Manca ormai solo un paio di mesi alle elezioni politiche e i principali leader di partito cominciano a sfoderare il loro arsenale di proposte, spesso inerenti le questioni economiche che affliggono il paese. Certamente spicca la posizione sull’euro espressa in queste ultime ore dal candidato premier del Movimento 5 Stelle, Luigi Di Maio, che correggendo il tiro dopo anni di critiche feroci alla moneta unica europea, afferma ora: “Non credo sia il momento di uscirne, anche perché l’asse franco-tedesco non è più così forte. Il referendum sull’euro è un’extrema ratio che spero non ci sia”. Resta però fermo nel condannare i parametri imposto dall’Unione Europea del 3% sul rapporto debito/Pil, secondo M5S da sforare perché “occorre fare investimenti”.

L’almeno parziale ripensamento di Di Maio sull’UE e la moneta unica potrebbe essere dovuto all’osservazione della difficoltosa esperienza britannica della Brexit, che nel caso di un’uscita dell’Italia dall’euro sarebbe ancora più complicata. Oppure alla necessità di tranquillizzare gran parte dell’elettorato, timoroso che i Cinque Stelle siano destabilizzanti. Del resto, pure sul reddito di cittadinanza, da sempre uno dei cavalli di battaglia del movimento fondato da Beppe Grillo, Di Maio allenta i toni, definendolo ora “temporaneo” per togliere migliaia di famiglie dalla povertà.

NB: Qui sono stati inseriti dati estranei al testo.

NSC43673
Homo sapiens, Harmonizome dataset DeepCoverMOA Drug Mechanisms of Action

Link: https://pubchem.ncbi.nlm.nih.gov/compound/5338538
Set type: drug perturbation
Association: gene-small molecule associations by differential expression of gene following small molecule perturbation
Measurement: protein expression by mass spectrometry

High expression (98):
- SPRTN (SprT-like N-terminal domain)
- TPM4 (tropomyosin 4)
- MARCKS (myristoylated alanine rich protein kinase C substrate)
- GALNT10 (polypeptide N-acetylgalactosaminyltransferase 10)
- RNF138 (ring finger protein 138)
- TPM3 (tropomyosin 3)
- MARCKSL1 (MARCKS like 1)
- MAPKBP1 (mitogen-activated protein kinase binding protein 1)
- ZBED2 (zinc finger BED-type containing 2)
- CERS4 (ceramide synthase 4)
- TTYH2 (tweety family member 2)
- EIF6 (eukaryotic translation initiation factor 6)
- YBX3 (Y-box binding protein 3)
- RHOBTB3 (Rho related BTB domain containing 3)
- F2RL1 (F2R like trypsin receptor 1)
- CEP250 (centrosomal protein 250)
- RPP25 (ribonuclease P/MRP subunit p25)
- FOSL2 (FOS like 2, AP-1 transcription factor subunit)
- TDG (thymine DNA glycosylase)
- TOMM20 (translocase of outer mitochondrial membrane 20)
- LEPROTL1 (leptin receptor overlapping transcript like 1)
- SLC1A3 (solute carrier family 1 member 3)
- CDC25B (cell division cycle 25B)
- PPFIA3 (PPFI scaffold protein A3)
- QKI (QKI, KH domain containing RNA binding)
- MAP3K5 (mitogen-activated protein kinase kinase kinase 5)
- C18orf32 (chromosome 18 open reading frame 32)
- HYLS1 (HYLS1 centriolar and ciliogenesis associated)
- UPF3A (UPF3A regulator of nonsense mediated mRNA decay)
- ZNF597 (zinc finger protein 597)
- ZNF324 (zinc finger protein 324)
- ZNF496 (zinc finger protein 496)
- PBX3 (PBX homeobox 3)
- TPM1 (tropomyosin 1)
- SMPD1 (sphingomyelin phosphodiesterase 1)
- BANF1 (barrier to autointegration nuclear assembly factor 1)
- CDC34 (cell division cycle 34, ubiquitin conjugating enzyme)
- COMMD3 (COMM domain containing 3)
- MMP14 (matrix metallopeptidase 14)
- AP1S2 (adaptor related protein complex 1 subunit sigma 2)
- ADAT2 (adenosine deaminase tRNA specific 2)
- PHAF1 (phagophore assembly factor 1)
- KDM6A (lysine demethylase 6A)
- ADARB1 (adenosine deaminase RNA specific B1)
- TXNDC11 (thioredoxin domain containing 11)
- ABHD15 (abhydrolase domain containing 15)
- CALU (calumenin)
- ZNF428 (zinc finger protein 428)
- PAFAH2 (platelet activating factor acetylhydrolase 2)
- RPS12 (ribosomal protein S12)
- CHCHD4 (coiled-coil-helix-coiled-coil-helix domain containing 4)
- EWSR1 (EWS RNA binding protein 1)
- SERINC1 (serine incorporator 1)
- CSNK1A1L (casein kinase 1 alpha 1 like)
- LMTK2 (lemur tail kinase 2)
- ZBTB7A (zinc finger and BTB domain containing 7A)
- ENOX1 (ecto-NOX disulfide-thiol exchanger 1)
- IKBKG (inhibitor of nuclear factor kappa B kinase regulatory subunit gamma)
- RASSF7 (Ras association domain family member 7)
- TPM2 (tropomyosin 2)
- SYT7 (synaptotagmin 7)
- ABCD4 (ATP binding cassette subfamily D member 4)
- PABIR2 (PABIR family member 2)
- GTSF1 (gametocyte specific factor 1)
- R3HDM2 (R3H domain containing 2)
- MYORG (myogenesis regulating glycosidase)
- DGCR2 (DiGeorge syndrome critical region gene 2)
- TRIM36 (tripartite motif containing 36)
- CSNK1G1 (casein kinase 1 gamma 1)
- RNF168 (ring finger protein 168)
- TNFRSF12A (TNF receptor superfamily member 12A)
- TLE4 (TLE family member 4, transcriptional corepressor)
- AHR (aryl hydrocarbon receptor)
- SNX19 (sorting nexin 19)
- GDE1 (glycerophosphodiester phosphodiesterase 1)
- COQ2 (coenzyme Q2, polyprenyltransferase)
- SLC35F2 (solute carrier family 35 member F2)
- CRELD2 (CRELD disulfide isomerase 2)
- FEM1A (fem-1 homolog A)
- SPATA33 (spermatogenesis associated 33)
- DBI (diazepam binding inhibitor, acyl-CoA binding protein)
- PIGA (phosphatidylinositol glycan anchor biosynthesis class A)
- ZHX2 (zinc fingers and homeoboxes 2)
- JPT1 (Jupiter microtubule associated homolog 1)
- ZWINT (ZW10 interacting kinetochore protein)
- SPICE1 (spindle and centriole associated protein 1)
- PCGF5 (polycomb group ring finger 5)
- ORMDL1 (ORMDL sphingolipid biosynthesis regulator 1)
- RHOC (ras homolog family member C)
- FBXO31 (F-box protein 31)
- ALKBH5 (alkB homolog 5, RNA demethylase)
- RBM41 (RNA binding motif protein 41)
- MAPK9 (mitogen-activated protein kinase 9)
- GTF2A1 (general transcription factor IIA subunit 1)
- ADIRF (adipogenesis regulatory factor)
- ALS2CL (ALS2 C-terminal like)
- HM13 (histocompatibility minor 13)
- EZH1 (enhancer of zeste 1 polycomb repressive complex 2 subunit)

Low expression (100):
DCDC1 ALK MYT1 STARD3 COX16 DKK1 MINDY4 CA8 KIF18B FADS1 MEAK7 EPHB3 ETFDH SYCP1 CNKSR1 OTULINL CD58 DCP2 CRYM PDK1 SLC27A3 AGAP2 N4BP2 CABLES1 MLXIPL
NR1D2 TMEM40 BSPRY TRIM62 KMT2B ISG20 ERICH5 KLHL23 SRRD RGS19 ADCY10 PIP4P2 SINHCAF MICAL2 NDST1 NCOA7 BRMS1L SERINC5 WDR25 PTBP1 NEK3 TATDN2 ZNF800 PRR14 DCBLD1
MBOAT2 ADGRF1 KDM5B PIEZO1 ZNF268 SH3PXD2A PTPRU FN1 TFDP2 ARL8A PNKD HECA UHMK1 ISOC2 MAST2 PARP9 B4GALNT1 ZNF776 FIG4 MINDY3 PIP CHKB MAP3K21 DRC4 TBC1D1
SIAH2 KCMF1 NEB CCPG1 NAB1 TMEM183BP IFT80 CCDC110 OPHN1 GTPBP2 B9D1 PWWP2B N4BP2L2 MYO15B CHMP4C DENND6A CBFA2T2 IQGAP2 TNFSF9 MATR3 POLR2K ADAT3 DNAH5 FURIN FAM133B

Nel frattempo, il leader di Forza Italia Silvio Berlusconi si scaglia invece contro il Jobs Act governativo, sostenendo che si è rivelato “fallimentare” e spiegando: “Lo abolisco perchè è stata solo un’iniezione per i contratti provvisori. Su dieci contratti otto sono stati temporanei. Si tratta di lavoro a termine. Il Jobs Act a gennaio finirà e si esaurirà la sua azione”. Si era pensato che Forza Italia intendesse ritornare al passato, ma nelle ore successive, stamattina, le parole di Berlusconi sono state meglio precisate da una nota diffusa dalla segreteria del suo partito: “Le parole del presidente Berlusconi sono state fraintese. Quando saremo al governo non torneremo naturalmente al regime precedente, ma introdurremo strumenti più efficaci del Jobs Act per correggerne gli effetti distorsivi e incentivare le imprese a creare lavoro stabile”.

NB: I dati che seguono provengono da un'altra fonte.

CPC010 MCF7 6H-BRD-A37735495-10.0
Homo sapiens, Enrichr library LINCS L1000 Chem Pert

Set type: genes differentially expressed after treatment with a drug or compound
Resource: https://clue.io/

Up-regulated or higher (52):
ABCA1, ADH5, AGRN, ALDOB, AMZ2, ANAPC5, ANXA2P1, ANXA2P2, ASB4, ASRGL1, ATG3, ATP11A, ATP6V1E1, CASP6, CCL25, CDHR1, CDK10, CHMP1B, CLDN7, CLTB, CNPY2, DTL, ELL, ERLIN1, ESR1,
FAM234B, FBL, GABRB3, GABRP, HNRNPA3, HSPH1, IGHM, JUN, KAT7, KHDRBS3, KIRREL1, LYRM1, MELK, MYO1F, OR10J1, OR2W1, PKLR, PRL, PRY, PTK2B, RAD50, SH3BP5, SIRT3, SNHG20, TBC1D1,
ZC3H7B, ZNF586

Down-regulated or lower (45):
- ABHD6 (abhydrolase domain containing 6, acylglycerol lipase)
- ADD3 (adducin 3)
- ADI1 (acireductone dioxygenase 1)
- ALG8 (ALG8 alpha-1,3-glucosyltransferase)
- ANK1 (ankyrin 1)
- B4GALT7 (beta-1,4-galactosyltransferase 7)
- BEX4 (brain expressed X-linked 4)
- CCDC33 (coiled-coil domain containing 33)
- CCDC40 (coiled-coil domain 40 molecular ruler complex subunit)
- CHIC2 (cysteine rich hydrophobic domain 2)
- CHRNA3 (cholinergic receptor nicotinic alpha 3 subunit)
- CHRNG (cholinergic receptor nicotinic gamma subunit)
- COMMD8 (COMM domain containing 8)
- COMT (catechol-O-methyltransferase)
- CYLD (CYLD lysine 63 deubiquitinase)
- DCP1A (decapping mRNA 1A)
- DNAJB1 (DnaJ heat shock protein family (Hsp40) member B1)
- DSG2 (desmoglein 2)
- DUT (deoxyuridine triphosphatase)
- FAT1 (FAT atypical cadherin 1)
- FBXO21 (F-box protein 21)
- GOLGB1 (golgin B1)
- GOLT1B (golgi transport 1B)
- HAUS7 (HAUS augmin like complex subunit 7)
- HLTF (helicase like transcription factor)
- HOXB8 (homeobox B8)
- HRH3 (histamine receptor H3)
- HUS1 (HUS1 checkpoint clamp component)
- IKBKE (inhibitor of nuclear factor kappa B kinase subunit epsilon)
- IRF5 (interferon regulatory factor 5)
- ITGB4 (integrin subunit beta 4)
- KEAP1 (kelch like ECH associated protein 1)
- MLEC (malectin)
- NALF2 (NALCN channel auxiliary factor 2)
- NMT1 (N-myristoyltransferase 1)
- NPAS2 (neuronal PAS domain protein 2)
- NRXN1 (neurexin 1)
- OPLAH (5-oxoprolinase, ATP-hydrolysing)
- PSMB10 (proteasome 20S subunit beta 10)
- PTMA (prothymosin alpha)
- SPAG7 (sperm associated antigen 7)
- SYNRG (synergin gamma)
- TAF6 (TATA-box binding protein associated factor 6)
- TUBB6 (tubulin beta 6 class V)
- XK (X-linked Kx blood group antigen, Kell and VPS13A binding protein)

Berlusconi propone inoltre una riforma del sistema fiscale basata su una flat tax con aliquote ridotte a quelle minori previste oggi. Tradendo l’evidente emulazione del presidente americano Trump, afferma: “Pagare meno, pagare tutti. Si tratta di un sistema di grande semplicità con aliquote che non saranno superiori a quelle minori che ci sono oggi. È un sistema che ha portato molti vantaggi dove è stato realizzato. Negli Stati Uniti ha fatto aumentare le entrate e ha abbattuto l’evasione fiscale”. Più cauto, il fondatore di Forza Italia, si è invece espresso sulla questione delle pensioni e della legge Fornero, di cui intenderebbe modificare solo alcune parti: “Fornero ha ragione quando dice che non si può abolire tutta la legge, noi infatti intendiamo cancellare i provvedimenti iniqui del provvedimento. L’innalzamento dell’età pensionistica ha un senso ma non credo che sia giusto farlo da subito”.

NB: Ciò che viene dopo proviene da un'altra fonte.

Organism: Homo sapiens
Source: Harmonizome dataset NIBR DRUG-seq U2OS MoA Box Gene Expression Profiles
Set type: drug perturbation
Association: gene-drug perturbation associations by differential expression of gene following drug perturbation
Measurement: gene expression by RNA-seq

Increased expression (12):
- PPDPF (pancreatic progenitor cell differentiation and proliferation factor)
- RPL32 (ribosomal protein L32)
- BUD31 (BUD31 spliceosome associated protein)
- SRP14 (signal recognition particle 14)
- CKLF (chemokine like factor)
- KLHDC7B (kelch domain containing 7B)
- GNA12 (G protein subunit alpha 12)
- CDC20 (cell division cycle 20)
- PRAF2 (PRA1 domain family member 2)
- HSPB1 (heat shock protein family B (small) member 1)
- CST3 (cystatin C)
- RPS5 (ribosomal protein S5)

Decreased expression (25):
SND1 TPM1 PREB POFUT1 SMARCD2 SS18 ZNF655 ELOVL5 MRPS10 MTCH2 FRMD5 YBX3 ATF6 HDAC7 DESI2 SPCS3 EIF2AK1 CCNC NTAN1 DLL3 MRPL18 ARMC10 TOMM70 SAT2 ZNF747

Gene list: BF-69-DN58_0.01uM
Dose=0.01uM (Novartis)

Dal canto suo, il segretario del Partito Democratico Matteo Renzi reagisce così alla bordata contro il Jobs Act: “Sarà contento il nordest, il mondo produttivo, vorrei vedere che ne pensano gli imprenditori di tornare al mondo del lavoro del passato”. Esclude possibili “inciuci” fra il PD e Forza Italia e sul lato economico riconosce che “bisogna mettere più soldi in tasca alle famiglie”. Per Renzi “si possono ridurre le aliquote Irpef, ma se cinque sono tante, una sola è poca”, e ammette che sia necessario “aumentare la flessibilità in uscita dal lavoro” per favorire i pensionati.
Le schermaglie di questi giorni sono però solo l’inizio di una campagna elettorale che si preannuncia combattuta come poche altre nella storia dell’Italia repubblicana.